Mia (Sophie Wilde) is a troubled teen struggling with the fact her mother may have died by suicide. Her father is distant, so she leans on friends that are more like family. Jayden (Jayden Davison) and her brother, Riley (Joe Bird), wind up going with Mia to a party that features a “fun” game of demonic possession. Because, and this is key to remember, nothing good has ever happened at a party.

The way it works is you hold a weird sculpture of a hand and say “talk to me.” Then a spirit appears. Then you say “I invite you in.” Then for 90 seconds, and no more than 90 seconds, a soul puppeteers your body like Geppetto with worse intentions. Do you think maybe someone goes over 90 seconds? Do you think maybe bad things happen because of that?

“Talk to Me” isn’t about overly clever twists, turns, and surprises. It just looks at you and says “This is going to be ugly and bad and end ugly and bad” and then goes ugly and bad and ends ugly and bad. It helps that Wilde is spectacular, channeling an Eartha Kitt voice and a sincerity in her mental anguish. Directors Danny and Michael Philippou get a host of quality performances, including Bird, who makes Riley likeable enough to make putting the “little brother” in danger feel like high stakes. Remember kids, don’t go to parties.

With almost no jump scares, “Talk to Me” opts for “uncomfortable” over “gotcha.” It tells you when it is going to be terrifying, giving an explicit countdown, which is its own kind of spooky fun. It also doesn’t fall into a trap of trying to say too much thematically. It’s not a meditation on grief so much as a literal exploration of the collateral damage associated with suicide. Most commendably, it doesn’t get bogged down in explanations of how things work or some big overarching evil malice at work. “If there are ghosts, we probably shouldn’t TikTok them possessing us” is a simplistic but alarmingly sufficient argument.

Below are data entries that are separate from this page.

# Steroid degradation - Amycolatopsis sp. BJA-103
KEGG pathway amyb00984
Organism: Amycolatopsis sp. BJA-103 (Prokaryotes > Bacteria > Actinomycetota > Amycolatopsis)
Class: Metabolism > Xenobiotics biodegradation and metabolism

Reactions:
* Cholesterol => Cholest-4-en-3-one. Cholesterol + Oxygen <=> Cholest-4-en-3-one + Hydrogen peroxide (R01459, EC 1.1.3.6). Catalysed by cholesterol oxidase: BKN51_13675, BKN51_00440, BKN51_37960, BKN51_27140.
* Cholest-4-en-3-one => Delta4-Dafachronic acid. Cholest-4-en-3-one + 6 Reduced ferredoxin + 6 H+ + 3 Oxygen <=> Delta4-Dafachronic acid + 6 Oxidized ferredoxin + 4 H2O (R11357, EC 1.14.15.29). Catalysed by cholest-4-en-3-one 26-monooxygenase: BKN51_05250.
* Androstenedione => Androsta-1,4-diene-3,17-dione. Androstenedione + Acceptor <=> Androsta-1,4-diene-3,17-dione + Reduced acceptor (R09884, EC 1.3.99.4). Catalysed by 3-oxosteroid 1-dehydrogenase: BKN51_07725, BKN51_05010.
* Androsta-1,4-diene-3,17-dione => 9alpha-Hydroxyandrosta-1,4-diene-3,17-dione. Androsta-1,4-diene-3,17-dione + 2 Reduced ferredoxin + 2 H+ + Oxygen <=> 9alpha-Hydroxyandrosta-1,4-diene-3,17-dione + 2 Oxidized ferredoxin + H2O (R09860, EC 1.14.15.30). Catalysed by 3-ketosteroid 9alpha-monooxygenase subunit A: BKN51_05005; 3-ketosteroid 9alpha-monooxygenase subunit B: BKN51_04995.
* 3-Hydroxy-9,10-secoandrosta-1,3,5(10)-triene-9,17-dione => 3,4-Dihydroxy-9,10-secoandrosta-1,3,5(10)-triene-9,17-dione. 3-Hydroxy-9,10-secoandrosta-1,3,5(10)-triene-9,17-dione + Reduced FMN + Oxygen <=> 3,4-Dihydroxy-9,10-secoandrosta-1,3,5(10)-triene-9,17-dione + FMN + H2O (R09819, EC 1.14.14.12). Catalysed by 3-hydroxy-9,10-secoandrosta-1,3,5(10)-triene-9,17-dione monooxygenase: BKN51_05020, BKN51_28860; 3-hydroxy-9,10-secoandrosta-1,3,5(10)-triene-9,17-dione monooxygenase reductase component: BKN51_05035.
* 3,4-Dihydroxy-9,10-secoandrosta-1,3,5(10)-triene-9,17-dione => 3-Hydroxy-5,9,17-trioxo-4,5:9,10-disecoandrosta-1(10),2-dien-4-oate. 3,4-Dihydroxy-9,10-secoandrosta-1,3,5(10)-triene-9,17-dione + Oxygen <=> 3-Hydroxy-5,9,17-trioxo-4,5:9,10-disecoandrosta-1(10),2-dien-4-oate (R04597, EC 1.13.11.25). Catalysed by 3,4-dihydroxy-9,10-secoandrosta-1,3,5(10)-triene-9,17-dione 4,5-dioxygenase: BKN51_05030.
* 3-Hydroxy-5,9,17-trioxo-4,5:9,10-disecoandrosta-1(10),2-dien-4-oate => 3-[(3aS,4S,7aS)-7a-Methyl-1,5-dioxo-octahydro-1H-inden-4-yl]propanoate. 3-Hydroxy-5,9,17-trioxo-4,5:9,10-disecoandrosta-1(10),2-dien-4-oate + H2O <=> 3-[(3aS,4S,7aS)-7a-Methyl-1,5-dioxo-octahydro-1H-inden-4-yl]propanoate + (2Z,4Z)-2-Hydroxyhexa-2,4-dienoate (R09883, EC 3.7.1.17). Catalysed by 4,5:9,10-diseco-3-hydroxy-5,9,17-trioxoandrosta-1(10),2-diene-4-oate hydrolase: BKN51_05025.
* 3-[(3aS,4S,7aS)-7a-Methyl-1,5-dioxo-octahydro-1H-inden-4-yl]propanoate => 3-[(3aS,4S,7aS)-7a-Methyl-1,5-dioxo-octahydro-1H-inden-4-yl]propanoyl-CoA. ATP + 3-[(3aS,4S,7aS)-7a-Methyl-1,5-dioxo-octahydro-1H-inden-4-yl]propanoate + CoA <=> AMP + Diphosphate + 3-[(3aS,4S,7aS)-7a-Methyl-1,5-dioxo-octahydro-1H-inden-4-yl]propanoyl-CoA (R10769, EC 6.2.1.41). Catalysed by HIP---CoA ligase: BKN51_05105.
* 5alpha-Androstane-3,17-dione => Androstenedione. 5alpha-Androstane-3,17-dione + Acceptor <=> Androstenedione + Reduced acceptor (R01834, EC 1.3.99.5). Catalysed by 3-oxo-5alpha-steroid 4-dehydrogenase: BKN51_05015.
* 5-Androstene-3,17-dione <=> Androstenedione (R09955, EC 5.3.3.1). Catalysed by steroid Delta-isomerase: BKN51_01815.
v4.1.2 (Halion1/dFBA-Y.lipo): Nitrogen metabolism
Organism: Yarrowia lipolytica
4 reactions and 4 genes.

reaction | equation | compartment | EC | gene rule | PMID
glutamate dehydrogenase (NAD) | H2O + L-glutamate + NAD → 2-oxoglutarate + ammonium + H+ + NADH | cytoplasm | 1.4.1.2 | YALI0E09603g | 14554197
glutamate dehydrogenase (NADP) | 2-oxoglutarate + ammonium + H+ + NADPH → H2O + L-glutamate + NADP(+) | cytoplasm | 1.4.1.4 | YALI0F17820g | -
glutamine synthetase | ammonium + ATP + L-glutamate → ADP + H+ + L-glutamine + phosphate | cytoplasm | 6.3.1.2 | YALI0F00506g | 9611819
glutamate synthase (NADH2) | 2-oxoglutarate + H+ + L-glutamine + NADH → 2 L-glutamate + NAD | cytoplasm | 1.4.1.14 | YALI0B19998g | 9657994

Genes: YALI0E09603g, YALI0F17820g, YALI0B19998g, YALI0F00506g
A KEGG organism pathway
Organism: Oxalobacter aliiformigenes (Prokaryotes > Bacteria > Betaproteobacteria > Oxalobacter)

[Reactions]
* 2-Hydroxymuconate <=> gamma-Oxalocrotonate (R03966, EC 5.3.2.6). Catalysed by 4-oxalocrotonate tautomerase: NB647_01320.
* 2-Hydroxy-5-methyl-cis,cis-muconate <=> 2-Oxo-5-methyl-cis-muconate (R05389, EC 5.3.2.6). Catalysed by 4-oxalocrotonate tautomerase: NB647_01320.
* Phenol => 4-Hydroxybenzoate. 4-Hydroxybenzoate <=> Phenol + CO2 (R01238, EC 4.1.1.61). Catalysed by flavin prenyltransferase: NB647_00785.

Name of this pathway: Degradation of aromatic compounds - Oxalobacter aliiformigenes
KEGG pathway oal01220
Class: Pathway map
- 3-Hydroxypimeloyl-[acyl-carrier protein] methyl ester <-> Enoylpimeloyl-[acyl-carrier protein] methyl ester + H2O in the cytosol. _RXN_11481_Vaax, encoded by EG11284.
- Enoylpimeloyl-[acyl-carrier protein] methyl ester + NADH + PROTON cy <-> Pimeloyl-[acyl-carrier protein] methyl ester + NAD+ in the cytosol. _RXN_11482_Vaax, encoded by EG11528.
- Pimeloyl-[acyl-carrier protein] methyl ester + H2O <-> Pimeloyl-[acyl-carrier protein] + Methanol + PROTON cy in the cytosol. _RXN_11483_Vaax, encoded by G-58840 or G-15494 or G-15495 or G-17965 or HP0287 or EG10122.
- Methanol + NAD+ -> PROTON cy + Formaldehyde + NADH in the cytosol. _METHANOL_DEHYDROGENASE_RXN_Vaax, encoded by G-12006 or G18NG-12424 or G3O-32155.
- Formaldehyde + 5,6,7,8-Tetrahydrofolate -> 5,10-Methylenetetrahydrofolate + H2O in the cytosol. _RXN_2881_Vaax, no gene assigned.
- Formaldehyde + Reduced glutathione <-> Hydroxymethylglutathione in the cytosol. _RXN_2961_Vaax, encoded by G-3142.
- Hydroxymethylglutathione + NAD+ -> S-Formylglutathione + NADH + PROTON cy in the cytosol. _RXN_2962_Vaax, encoded by G-3141 or G-3121 or YDL168W or HS10601 or EG50010.
- S-Formylglutathione + H2O -> PROTON cy + Formate + Reduced glutathione in the cytosol. _S_FORMYLGLUTATHIONE_HYDROLASE_RXN_Vaax, encoded by G-3143 or EG12026 or G6208.
- Formate + CTP + PROTON cy -> DCTP + CO2 + H2O in the cytosol. _RXN0_723_Vaax, encoded by EG11417.
- DCDP + ATP <-> DCTP + ADP in the cytosol. _DCDPKIN_RXN_Vaax, encoded by HS04463 or HS00300 or AT4G09320 or YKL067W or EG10650 or EG10032.
- PROTON cy + H2O + DCTP -> Ammonia + DUTP in the cytosol. _DCTP_DEAM_RXN_Vaax, encoded by G-12116 or EG11418.
- DUTP + H2O -> PROTON cy + DUMP + Diphosphate in the cytosol. _DUTP_PYROP_RXN_Vaax, encoded by G-12118 or HS05235 or AT3G46940 or G7164 or EG10251.
- NADH + Oxidized rubredoxin <-> NAD+ + Reduced rubredoxin + PROTON cy in the cytosol. _RUBREDOXIN__NAD__REDUCTASE_RXN_Vaax, encoded by G-2906 or G-109.
- ATP + GTP <-> Guanosine 3'-diphosphate 5'-triphosphate + AMP + PROTON cy in the cytosol. _GTPPYPHOSKIN_RXN_Vaax, encoded by EG10835.
- Guanosine 3'-diphosphate 5'-triphosphate + H2O -> GTP + Diphosphate in the cytosol. _RXN0_6427_Vaax, encoded by EG10966.
- H2O + Guanosine 3'-diphosphate 5'-triphosphate -> PROTON cy + Phosphate + Guanosine 3',5'-bis(diphosphate) in the cytosol. _PPPGPPHYDRO_RXN_Vaax, encoded by EG10413.
- Guanosine 3',5'-bis(diphosphate) + H2O -> Diphosphate + GDP in the cytosol. _PPGPPSYN_RXN_Vaax, encoded by EG10966.
- PROTON cy + (2R)-2-(carboxymethyl)-5-oxo-2,5-dihydrofuran-2-carboxylic acid -> CO2 + 5-Oxo-4,5-dihydrofuran-2-acetate in the cytosol. _4_CARBOXYMUCONOLACTONE_DECARBOXYLASE_RXN_Vaax, encoded by G-2288.
- (3S)-3-Hydroxyadipyl-CoA + NAD+ <-> PROTON cy + 3-Oxoadipyl-CoA + NADH in the cytosol. _RXN0_2044_Vaax, encoded by G6716.
- Benzoyl-CoA + NADPH + PROTON cy + O2 <-> 2,3-epoxy-2,3-dihydrobenzoyl-CoA + NADP+ + H2O in the cytosol. _RXN_2401_Vaax, encoded by G-2242 or G-2241.
- 2,3-epoxy-2,3-dihydrobenzoyl-CoA + 2 H2O -> 3'-phosphoadenosine 5'-{3-[(3R)-3-hydroxy-2,2-dimethyl-4-oxo-4-({3-[(2-{[(3Z)-6-oxohex-3-enoyl]sulfanyl}ethyl)amino]-3-oxopropyl}amino)butyl] dihydrogen diphosphate} + Formate + PROTON cy in the cytosol. _RXN_11054_Vaax, encoded by G-11804.
- 3'-phosphoadenosine 5'-{3-[(3R)-3-hydroxy-2,2-dimethyl-4-oxo-4-({3-[(2-{[(3Z)-6-oxohex-3-enoyl]sulfanyl}ethyl)amino]-3-oxopropyl}amino)butyl] dihydrogen diphosphate} + NADP+ + H2O -> 3'-phosphoadenosine 5'-{3-[(3R)-4-({3-[(2-{[(3Z)-5-carboxypent-3-enoyl]sulfanyl}ethyl)amino]-3-oxopropyl}amino)-3-hydroxy-2,2-dimethyl-4-oxobutyl] dihydrogen diphosphate} + NADPH + 2 PROTON cy in the cytosol. _RXN_11053_Vaax, encoded by G-11807.
- 3'-phosphoadenosine 5'-{3-[(3R)-4-({3-[(2-{[(3Z)-5-carboxypent-3-enoyl]sulfanyl}ethyl)amino]-3-oxopropyl}amino)-3-hydroxy-2,2-dimethyl-4-oxobutyl] dihydrogen diphosphate} <-> (E)-3,4-dehydroadipoyl-CoA in the cytosol. _RXN_2424_Vaax, no gene assigned.
- (E)-3,4-dehydroadipoyl-CoA + H2O <-> (3S)-3-Hydroxyadipyl-CoA in the cytosol. _RXN_2425_Vaax, encoded by G-12264.
- 3-oxo-5,6-dehydrosuberyl-CoA + CoA <-> (E)-3,4-dehydroadipoyl-CoA + Acetyl-CoA in the cytosol. _RXN0_6512_Vaax, encoded by G-12263 or HS00752 or YIL160C or G6718.
- 2 Acetyl-CoA + CO2 + ETF-Oxidized + 2 NADPH + 2 PROTON cy -> CoA + ETF-Reduced + Glyoxylate + 2 NADP+ + Propanoyl-CoA in the cytosol. _RXN_2802_Vaax, no gene assigned. Closed in the default model.
- Glyoxylate + L-Serine <-> Glycine + Hydroxypyruvate in the cytosol. _SERINE_GLYOXYLATE_AMINOTRANSFERASE_RXN_Vaax, encoded by G-3301 or G-3286 or AGT1.
- PROTON cy + Glycine + Succinyl-CoA -> CO2 + CoA + 5-Amino-4-oxopentanoate in the cytosol. _5_AMINOLEVULINIC_ACID_SYNTHASE_RXN_Vaax, encoded by G-9025 or G-10074 or HS08311 or HS00424 or G-34494.
- 5-Phospho-beta-D-ribosylamine + ATP + Glycine <-> PROTON cy + ADP + Phosphate + N1-(5-Phospho-D-ribosyl)glycinamide in the cytosol. _GLYRIBONUCSYN_RXN_Vaax, encoded by YGL234W or HS08358 or EG10792.
- Hydroxypyruvate + NADH + PROTON cy <-> (R)-Glycerate + NAD+ in the cytosol. _HYDROXYPYRUVATE_REDUCTASE_RXN_Vaax, encoded by G-2881 or G-3341 or HS06275 or AT1G12550 or AT1G79870.
- PROTON cy + Hydroxypyruvate + NADH <-> (R)-Glycerate + NAD+ in the cytosol. _GLYCERATE_DEHYDROGENASE_RXN_Vaax, encoded by AT1G68010.
- (R)-Glycerate + ATP -> PROTON cy + 3-Phospho-D-glycerate + ADP in the cytosol. _GLY3KIN_RXN_Vaax, encoded by AT1G80380. Closed in the default model.
- (2S)-2-amino-6-oxoheptanedioic acid + Ammonia + NADPH + PROTON cy <-> Meso-2,6-Diaminoheptanedioate + NADP+ + H2O in the cytosol. _DIAMINOPIMELATE_DEHYDROGENASE_RXN_Vaax, encoded by G-5087 or G-5101.
- OJZCATPXPWFLHF-HPUCEMLMSA-N + Meso-2,6-Diaminoheptanedioate + ATP <-> PROTON cy + UDP-N-acetylmuramoyl-L-alanyl-D-gamma-glutamyl-meso-2,6-diaminopimelate + Phosphate + ADP in the cytosol. _UDP_NACMURALGLDAPLIG_RXN_Vaax, encoded by G185E-6366 or EG10621.
* trans,trans-Farnesyl diphosphate <=> all-trans-Octaprenyl diphosphate. trans,trans-Farnesyl diphosphate + 5 Isopentenyl diphosphate <=> all-trans-Octaprenyl diphosphate + 5 Diphosphate (R09248, EC 2.5.1.90). Catalysed by octaprenyl-diphosphate synthase: Halhy_2713.
* Acyl-carrier protein + Malonyl-CoA <=> Malonyl-[acyl-carrier protein]. Malonyl-CoA + Acyl-carrier protein <=> CoA + Malonyl-[acyl-carrier protein] (R01626, EC 2.3.1.39). Catalysed by [acyl-carrier-protein] S-malonyltransferase: Halhy_1086.
* Acetyl-CoA <=> Malonyl-CoA. ATP + Acetyl-CoA + HCO3- <=> ADP + Orthophosphate + Malonyl-CoA (R00742, EC 6.4.1.2). Catalysed by acetyl-CoA carboxylase, biotin carboxylase subunit: Halhy_2515; acetyl-CoA carboxylase carboxyl transferase subunit alpha: Halhy_3770; acetyl-CoA carboxylase carboxyl transferase subunit beta: Halhy_5629; acetyl-CoA carboxylase biotin carboxyl carrier protein: Halhy_2516.
* Acetaldehyde <=> Acetate. Acetaldehyde + NAD+ + H2O <=> Acetate + NADH + H+ (R00710, EC 1.2.1.3). Catalysed by aldehyde dehydrogenase (NAD+): Halhy_4468.
* Acetate <=> Acetyl-CoA. ATP + Acetate + CoA <=> AMP + Diphosphate + Acetyl-CoA (R00235, EC 6.2.1.1). Catalysed by acetyl-CoA synthetase: Halhy_6035.
* Propanoyl-CoA + Acetyl-CoA <=> 2-Methylacetoacetyl-CoA. Propanoyl-CoA + Acetyl-CoA <=> CoA + 2-Methylacetoacetyl-CoA (R00927, EC 2.3.1.16). Catalysed by acetyl-CoA acyltransferase: Halhy_5377.
* cis-beta-D-Glucosyl-2-hydroxycinnamate <=> cis-2-Hydroxycinnamate. cis-beta-D-Glucosyl-2-hydroxycinnamate + H2O <=> cis-2-Hydroxycinnamate + D-Glucose (R04998, EC 3.2.1.21). Catalysed by beta-glucosidase: Halhy_0443, Halhy_1045, Halhy_3927, Halhy_6472; beta-glucosidase: Halhy_4636.
* Malonyl-CoA <=> Dodecanoyl-[acyl-carrier protein]. Malonyl-CoA + Acetyl-CoA <=> Dodecanoyl-[acyl-carrier protein] (R11671). Catalysed by 3-oxoacyl-[acyl-carrier protein] reductase: Halhy_1942, Halhy_2684, Halhy_3738, Halhy_4502; enoyl-[acyl-carrier protein] reductase I: Halhy_4515; [acyl-carrier-protein] S-malonyltransferase: Halhy_1086.
* L-Aspartate <=> Oxaloacetate. L-Aspartate + 2-Oxoglutarate <=> Oxaloacetate + L-Glutamate (R00355, EC 2.6.1.1). Catalysed by aspartate aminotransferase: Halhy_0199, Halhy_6152.
* Pyruvate <=> Phosphoenolpyruvate. ATP + Pyruvate <=> ADP + Phosphoenolpyruvate (R00200, EC 2.7.1.40). Catalysed by pyruvate kinase: Halhy_3007, Halhy_5818.
* Pyruvate <=> Acetyl-CoA. Pyruvate + CoA + NAD+ <=> Acetyl-CoA + CO2 + NADH + H+ (R00209, EC 1.2.1.104). Catalysed by pyruvate dehydrogenase E1 component subunit alpha: Halhy_5564; pyruvate dehydrogenase E1 component subunit beta: Halhy_0067; dihydrolipoyl dehydrogenase: Halhy_3353, Halhy_5879; pyruvate dehydrogenase E2 component (dihydrolipoyllysine-residue acetyltransferase): Halhy_4264.
* Pyruvate <=> Acetyl-CoA. 2 Reduced ferredoxin + Acetyl-CoA + CO2 + 2 H+ <=> 2 Oxidized ferredoxin + Pyruvate + CoA (R01196, EC 1.2.7.1, 1.2.7.11). Catalysed by 2-oxoglutarate/2-oxoacid ferredoxin oxidoreductase subunit alpha: Halhy_3671; 2-oxoglutarate/2-oxoacid ferredoxin oxidoreductase subunit beta: Halhy_3672; pyruvate-ferredoxin/flavodoxin oxidoreductase: Halhy_6513.
* Oxaloacetate <=> Phosphoenolpyruvate. GTP + Oxaloacetate <=> GDP + Phosphoenolpyruvate + CO2 (R00431, EC 4.1.1.32). Catalysed by phosphoenolpyruvate carboxykinase (GTP): Halhy_2322.
* Oxaloacetate <=> Phosphoenolpyruvate. ITP + Oxaloacetate <=> IDP + Phosphoenolpyruvate + CO2 (R00726, EC 4.1.1.32). Catalysed by phosphoenolpyruvate carboxykinase (GTP): Halhy_2322.
* 4-Coumarate <=> 4-Hydroxystyrene. 4-Coumarate <=> 4-Hydroxystyrene + CO2 (R02952, EC 4.1.1.102). Catalysed by flavin prenyltransferase: Halhy_5366.
* Sinapyl alcohol <=> Syringyl lignin (R03919, EC 1.11.1.21). Catalysed by catalase-peroxidase: Halhy_5095.
* 3,4-Dihydroxy-L-phenylalanine <=> Dopamine. 3,4-Dihydroxy-L-phenylalanine <=> Dopamine + CO2 (R02080, EC 4.1.1.28). Catalysed by aromatic-L-amino-acid/L-tryptophan decarboxylase: Halhy_4269.
* Dopamine <=> 3,4-Dihydroxyphenylacetaldehyde. Dopamine + H2O + Oxygen <=> 3,4-Dihydroxyphenylacetaldehyde + Ammonia + Hydrogen peroxide (R04300, EC 1.4.3.4). Catalysed by monoamine oxidase: Halhy_4666.
* L-Tyrosine <=> 3-(4-Hydroxyphenyl)pyruvate. L-Tyrosine + 2-Oxoglutarate <=> 3-(4-Hydroxyphenyl)pyruvate + L-Glutamate (R00734, EC 2.6.1.1, 2.6.1.9). Catalysed by aspartate aminotransferase: Halhy_0199, Halhy_6152; histidinol-phosphate aminotransferase: Halhy_3197, Halhy_3419, Halhy_5011.
* L-Tyrosine <=> Tyramine. L-Tyrosine <=> Tyramine + CO2 (R00736, EC 4.1.1.28). Catalysed by aromatic-L-amino-acid/L-tryptophan decarboxylase: Halhy_4269.
* Coniferyl alcohol <=> Guaiacyl lignin (R02596, EC 1.11.1.21). Catalysed by catalase-peroxidase: Halhy_5095.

Good horror movies make you squirm in your seat. Great horror movies make you squirm trying to sleep later that night. The best horror movies make you squirm out of nowhere for days. Part “Hereditary” and part “Drag Me to Hell,” “Talk to Me” is franchise-worthy and nearly flawless. See it instead of going to that party you were invited to.

Grade = A

Other Critical Voices to Consider  

Kshitij Rawat at Wion says “The film’s unsettling atmosphere and uncanny visuals will leave you on edge throughout, and its clever, sparing use of effects adds to the authenticity of the supernatural stuff. This film will not just scare you, it will chill you to the bone.”

Sarah Michelle Fetters at says “The first hour of the picture is some of the best horror filmmaking I’ve seen in ages, and a few of the key set pieces are petrifying in their relentlessness.”

Michelle Kisner at The Movie Sleuth says “‘Talk to Me’ doesn’t pull any punches and harbors a mean streak that follows through all the way to the ending.”